In particular, it is estimated that direct deposits shall rise from 26,584 million in 2010 to 32,931
million in 2014, with an annual increase of 5.5%, and regarding the same, it is expected that short-
term products will be developing at a more contained rhythm (+ 3.3% per year from 15,680 million
to 17,825 million), whilst deposits in the medium term will evolve at a growth rate of 8.5% (10,904
million to 15,106 million). In particular, growth will be supported by the increase in bond funding
from customers and from new placements in international markets.
As far as indirect deposits are concerned, a growth of 6.7% per annum in 2014 is expected rising to
31,208 million (24,091 million in 2010). More specifically, for the period under consideration,
assets under management are expected to grow by 8.3% per year from 10,342 billion in 2010 to
14,242 million in 2014, it is forecasted that within the banking insurance and pension products
component increases will be posted of +9.5% per annum to 5,941 million, mutual funds by 7.5% to
7,348 million, managed assets by 7.8% to 953 million. Assets under custody should on the contrary
experience a more moderate growth (+5.4% per year): from 13,749 million in 2010 to 16,966
million in 2014.
In function of the forecasted growth in the volumes intermediated by the Group and considering a
widening of spreads with the clients score of 49 cents by the end of the Plan, the net interest income
will increase from 713.9 million in 2010 p.f. to 1,025.4 million in 2014, corresponding to an annual
increase of 9.5%.
Net revenues from services are also expected to grow from 367.2 million in 2010 p.f. to 420.6
million in 2014, showing an annual growth of 3.5%. This compartment is supported by net
commissions (379.2 million in 2014) which shall post an annual increase equal to 5.8%, in
particular commission income in 2014 is expected to rise to 415.6 million, whilst fees and
commission expenses to 36.4 million.

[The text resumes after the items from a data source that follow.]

Organism: Homo sapiens

Predicted complexes listed under this subunit:
1. SEMG1, [this subunit] [hu.MAP]
2. [this subunit], NOSIP [hu.MAP3]
3. ACY1, QNG1, [this subunit] [hu.MAP2]
4. QNG1, [this subunit] [hu.MAP, hu.MAP2]

Subunit: POLL
Fatty acid biosynthesis (unsaturated) in Seriola lalandi dorsalis
Subsystem of 1841481 (GEMsforTrophicLevels), a genome-scale metabolic model of Seriola lalandi dorsalis. It holds 32 reactions and 19 genes.

- H+ + malonyl-CoA + oleoyl-CoA → 3-oxo-11-cis-eicosenoyl-CoA + CO2 + CoA in the cytosol. HMR_2305 (EC 2.3.1.199), encoded by LOC111655441 or elovl5 or LOC111656751 or ENSSLDG00000004905 or elovl1a or elovl4a or elovl1b or elovl7a or elovl6 or LOC111672788. PMID 10970790.
- 3-oxo-11-cis-eicosenoyl-CoA + H+ + NADPH → 3(S)-hydroxy-11-cis-eicosenoyl-CoA + NADP+ in the cytosol. HMR_2307 (EC 1.1.1.330), encoded by hsd17b12a or hsd17b12b. PMID 10970790.
- 3(S)-hydroxy-11-cis-eicosenoyl-CoA → H2O + trans,cis-2,11-eicosadienoyl-CoA in the cytosol. HMR_2309 (EC 4.2.1.134), encoded by LOC111655050 or hacd2 or hacd4 or hacd1 or hacd3. PMID 10970790.
- H+ + NADPH + trans,cis-2,11-eicosadienoyl-CoA → (11Z)-eicosenoyl-CoA + NADP+ in the cytosol. HMR_2311 (EC 1.3.1.93), encoded by LOC111653695 or tecrb. PMID 10970790.
- (11Z)-eicosenoyl-CoA + H+ + malonyl-CoA → 3-oxo-13cis-docosenoyl-CoA + CO2 + CoA in the cytosol. HMR_2315 (EC 2.3.1.199), encoded by LOC111655441 or elovl5 or LOC111656751 or ENSSLDG00000004905 or elovl1a or elovl4a or elovl1b or elovl7a or elovl6 or LOC111672788. PMID 10970790.
- 3-oxo-13cis-docosenoyl-CoA + H+ + NADPH → 3(S)-hydroxy-13-cis-docosenoyl-CoA + NADP+ in the cytosol. HMR_2317 (EC 1.1.1.330), encoded by hsd17b12a or hsd17b12b. PMID 10970790.
- 3(S)-hydroxy-13-cis-docosenoyl-CoA → H2O + trans,cis-2,13-docosadienoyl-CoA in the cytosol. HMR_2319 (EC 4.2.1.134), encoded by LOC111655050 or hacd2 or hacd4 or hacd1 or hacd3. PMID 10970790.
- H+ + NADPH + trans,cis-2,13-docosadienoyl-CoA → (13Z)-docosenoyl-CoA + NADP+ in the cytosol. HMR_2321 (EC 1.3.1.93), encoded by LOC111653695 or tecrb. PMID 10970790.
- (13Z)-docosenoyl-CoA + H+ + malonyl-CoA → 3-oxo-cis-15-tetracosaenoyl-CoA + CO2 + CoA in the cytosol. HMR_2324 (EC 2.3.1.199), encoded by LOC111655441 or elovl5 or LOC111656751 or ENSSLDG00000004905 or elovl1a or elovl4a or elovl1b or elovl7a or elovl6 or LOC111672788. PMID 10970790.
- 3-oxo-cis-15-tetracosaenoyl-CoA + H+ + NADPH → 3(S)-hydroxy-cis-15-tetracosaenoyl-CoA + NADP+ in the cytosol. HMR_2326 (EC 1.1.1.330), encoded by hsd17b12a or hsd17b12b. PMID 10970790.
- 3(S)-hydroxy-cis-15-tetracosaenoyl-CoA → H2O + trans,cis-2,15-tetracosadienoyl-CoA in the cytosol. HMR_2328 (EC 4.2.1.134), encoded by LOC111655050 or hacd2 or hacd4 or hacd1 or hacd3. PMID 10970790.
- H+ + NADPH + trans,cis-2,15-tetracosadienoyl-CoA → (15Z)-tetracosenoyl-CoA + NADP+ in the cytosol. HMR_2330 (EC 1.3.1.93), encoded by LOC111653695 or tecrb. PMID 10970790.
- (15Z)-tetracosenoyl-CoA + H+ + malonyl-CoA → 3-oxo-hexacosenoyl-CoA + CO2 + CoA in the cytosol. Very-Long-Chain 3-Oxoacyl Coenzyme A Synthase (EC 2.3.1.199), encoded by LOC111655441 or elovl5 or LOC111656751 or ENSSLDG00000004905 or elovl1a or elovl4a or elovl1b or elovl7a or elovl6 or LOC111672788. PMID 10970790.
- 3-oxo-hexacosenoyl-CoA + H+ + NADPH → 3(S)-hydroxy-hexacosenoyl-CoA + NADP+ in the cytosol. Very-Long-Chain 3-Oxoacyl Coenzyme A Reductase (EC 1.1.1.330), encoded by hsd17b12a or hsd17b12b. PMID 10970790.
- 3(S)-hydroxy-hexacosenoyl-CoA → H2O + trans,cis-2,17-hexacosadienoyl-CoA in the cytosol. Very-Long-Chain (3R)-3-Hydroxyacyl Coenzyme A Dehydratase (EC 4.2.1.134), encoded by LOC111655050 or hacd2 or hacd4 or hacd1 or hacd3. PMID 10970790.
- H+ + NADPH + trans,cis-2,17-hexacosadienoyl-CoA → hexacosenoyl-CoA + NADP+ in the cytosol. Very-Long-Chain Enoyl Coenzyme A Reductase (EC 1.3.1.93), encoded by LOC111653695 or tecrb. PMID 10970790.
- cis-vaccenoyl-CoA + H+ + malonyl-CoA → 3-oxo-13-cis-eicosenoyl-CoA + CO2 + CoA in the cytosol. Very-Long-Chain 3-Oxoacyl Coenzyme A Synthase (EC 2.3.1.199), encoded by LOC111655441 or elovl5 or LOC111656751 or ENSSLDG00000004905 or elovl1a or elovl4a or elovl1b or elovl7a or elovl6 or LOC111672788. PMID 10970790.
- 3-oxo-13-cis-eicosenoyl-CoA + H+ + NADPH → 3(S)-hydroxy-13-cis-eicosenoyl-CoA + NADP+ in the cytosol. Very-Long-Chain 3-Oxoacyl Coenzyme A Reductase (EC 1.1.1.330), encoded by hsd17b12a or hsd17b12b. PMID 10970790.
- 3(S)-hydroxy-13-cis-eicosenoyl-CoA → H2O + trans,cis-2,13-eicosadienoyl-CoA in the cytosol. Very-Long-Chain (3R)-3-Hydroxyacyl Coenzyme A Dehydratase (EC 4.2.1.134), encoded by LOC111655050 or hacd2 or hacd4 or hacd1 or hacd3. PMID 10970790.
- H+ + NADPH + trans,cis-2,13-eicosadienoyl-CoA → (13Z)-eicosenoyl-CoA + NADP+ in the cytosol. Very-Long-Chain Enoyl Coenzyme A Reductase (EC 1.3.1.93), encoded by LOC111653695 or tecrb. PMID 10970790.
- (7Z)-octadecenoyl-CoA + H+ + malonyl-CoA → 3-oxo-9-cis-eicosenoyl-CoA + CO2 + CoA in the cytosol. Very-Long-Chain 3-Oxoacyl Coenzyme A Synthase (EC 2.3.1.199), encoded by LOC111655441 or elovl5 or LOC111656751 or ENSSLDG00000004905 or elovl1a or elovl4a or elovl1b or elovl7a or elovl6 or LOC111672788. PMID 10970790.
- 3-oxo-9-cis-eicosenoyl-CoA + H+ + NADPH → 3(S)-hydroxy-9-cis-eicosenoyl-CoA + NADP+ in the cytosol. Very-Long-Chain 3-Oxoacyl Coenzyme A Reductase (EC 1.1.1.330), encoded by hsd17b12a or hsd17b12b. PMID 10970790.
- 3(S)-hydroxy-9-cis-eicosenoyl-CoA → H2O + trans,cis-2,9-eicosadienoyl-CoA in the cytosol. Very-Long-Chain (3R)-3-Hydroxyacyl Coenzyme A Dehydratase (EC 4.2.1.134), encoded by LOC111655050 or hacd2 or hacd4 or hacd1 or hacd3. PMID 10970790.
- H+ + NADPH + trans,cis-2,9-eicosadienoyl-CoA → 9-eicosenoyl-CoA + NADP+ in the cytosol. Very-Long-Chain Enoyl Coenzyme A Reductase (EC 1.3.1.93), encoded by LOC111653695 or tecrb. PMID 10970790.
- 9-eicosenoyl-CoA + H+ + malonyl-CoA → 3-oxo-11cis-docosenoyl-CoA + CO2 + CoA in the cytosol. Very-Long-Chain 3-Oxoacyl Coenzyme A Synthase (EC 2.3.1.199), encoded by LOC111655441 or elovl5 or LOC111656751 or ENSSLDG00000004905 or elovl1a or elovl4a or elovl1b or elovl7a or elovl6 or LOC111672788. PMID 10970790.
- 3-oxo-11cis-docosenoyl-CoA + H+ + NADPH → 3(S)-hydroxy-11-cis-docosenoyl-CoA + NADP+ in the cytosol. Very-Long-Chain 3-Oxoacyl Coenzyme A Reductase (EC 1.1.1.330), encoded by hsd17b12a or hsd17b12b. PMID 10970790.
- 3(S)-hydroxy-11-cis-docosenoyl-CoA → H2O + trans,cis-2,11-docosadienoyl-CoA in the cytosol. Very-Long-Chain (3R)-3-Hydroxyacyl Coenzyme A Dehydratase (EC 4.2.1.134), encoded by LOC111655050 or hacd2 or hacd4 or hacd1 or hacd3. PMID 10970790.
- H+ + NADPH + trans,cis-2,11-docosadienoyl-CoA → (11Z)-docosenoyl-CoA + NADP+ in the cytosol. Very-Long-Chain Enoyl Coenzyme A Reductase (EC 1.3.1.93), encoded by LOC111653695 or tecrb. PMID 10970790.
- (6Z,9Z)-octadecadienoyl-CoA + H+ + malonyl-CoA → 3-oxo-eicosadienoyl-CoA + CO2 + CoA in the cytosol. Very-Long-Chain 3-Oxoacyl Coenzyme A Synthase (EC 2.3.1.199), encoded by LOC111655441 or elovl5 or LOC111656751 or ENSSLDG00000004905 or elovl1a or elovl4a or elovl1b or elovl7a or elovl6 or LOC111672788. PMID 10970790.
- 3-oxo-eicosadienoyl-CoA + H+ + NADPH → 3(S)-hydroxy-3-oxo-eicosadienoyl-CoA + NADP+ in the cytosol. Very-Long-Chain 3-Oxoacyl Coenzyme A Reductase (EC 1.1.1.330), encoded by hsd17b12a or hsd17b12b. PMID 10970790.
- 3(S)-hydroxy-3-oxo-eicosadienoyl-CoA → H2O + trans,cis-2,8,11-eicosatrienoyl-CoA in the cytosol. Very-Long-Chain (3R)-3-Hydroxyacyl Coenzyme A Dehydratase (EC 4.2.1.134), encoded by LOC111655050 or hacd2 or hacd4 or hacd1 or hacd3. PMID 10970790.
- H+ + NADPH + trans,cis-2,8,11-eicosatrienoyl-CoA → (8Z,11Z)-eicosadienoyl-CoA + NADP+ in the cytosol. Very-Long-Chain Enoyl Coenzyme A Reductase (EC 1.3.1.93), encoded by LOC111653695 or tecrb. PMID 10970790.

The contribution of financial items (dividends, profits
(losses) on trading, valuation gains / losses) is estimated at 41.4 million compared to 62.8 million in
the 2010 p.f. (CAGR: -9.9%);
Gross operating income shall reach 1,446 billion as at the end of 2014, corresponding to an average
growth of 7.5% over whole of the Plan.
Given the still difficult economic environment, net value adjustments due to impairment of loans
are expected to rise from 115.8 million in the 2010 p.f. to 155 million in 2014, representing an
average annual rate of 7.6%; similarly, the cost of risk compared to lending is conservatively
expected to rise from 0.45% to 0.5%.
On the cost side, operating costs shall show an increase from 648.3 million in 2010 p.f. to 727.8
million in 2014, growing at an annual rate of 2.9%, with staff costs increasing at an annual rate of
3.3% (1.3% core growth, excluding the branch plan and non-recurring effects). Other administrative
costs equal to 310.9 million at the end of the four-year period will increase at an average annual rate
of 3.9% in relation to the substantial investments in technology (2.9% excluding the branch plan).
Based on these forecasts, the cost/income ratio will be equal to 50.3% in 2014, down from 60% in
Profit from ordinary activities before taxes will therefore amount to 472.3 million in 2014 (+15.5%
per year), while net profit will record an evolution from 179.4 million in 2010 p.f. to 263.2 million
in 2014, equal to 10.1% per annum.
During the period covered by the Strategic Plan, the ROE (Return on equity) will increase from
5.1% in the 2010 p.f. to 6.6% in 2014. Deducing the value of the AFS revaluation reserve relating
to the equity investment in the Bank of Italy, the adjusted ROE will increase from 6.6% in 2010 p.f.
to 8.1% in 2014. The ROTE (return on tangible equity), calculated by dividing profit by assets net
of intangible assets, will increase from 10.1% in the 2010 p.f. to 11.5% in 2014 (17.5% net of the
equity investment in the Bank of Italy).
From the point of view of capitalisation, the Group's objective is to immediately align itself to the
more stringent capital requirements required by the new Basel regulations: regarding this, it has for
some time activated a capital management activity in order to achieve a Common Equity ratio of
approximately 8% already by the end of 2013, including the benefits of the conversion of the 2010-
2015 soft mandatory bond, which shall become convertible as of September 2011. Maximum
attention will be paid to the liquidity profile with the full compliance with the full set of new
indicators foreseen by Basel 3, through the collection of retail and institutional investors.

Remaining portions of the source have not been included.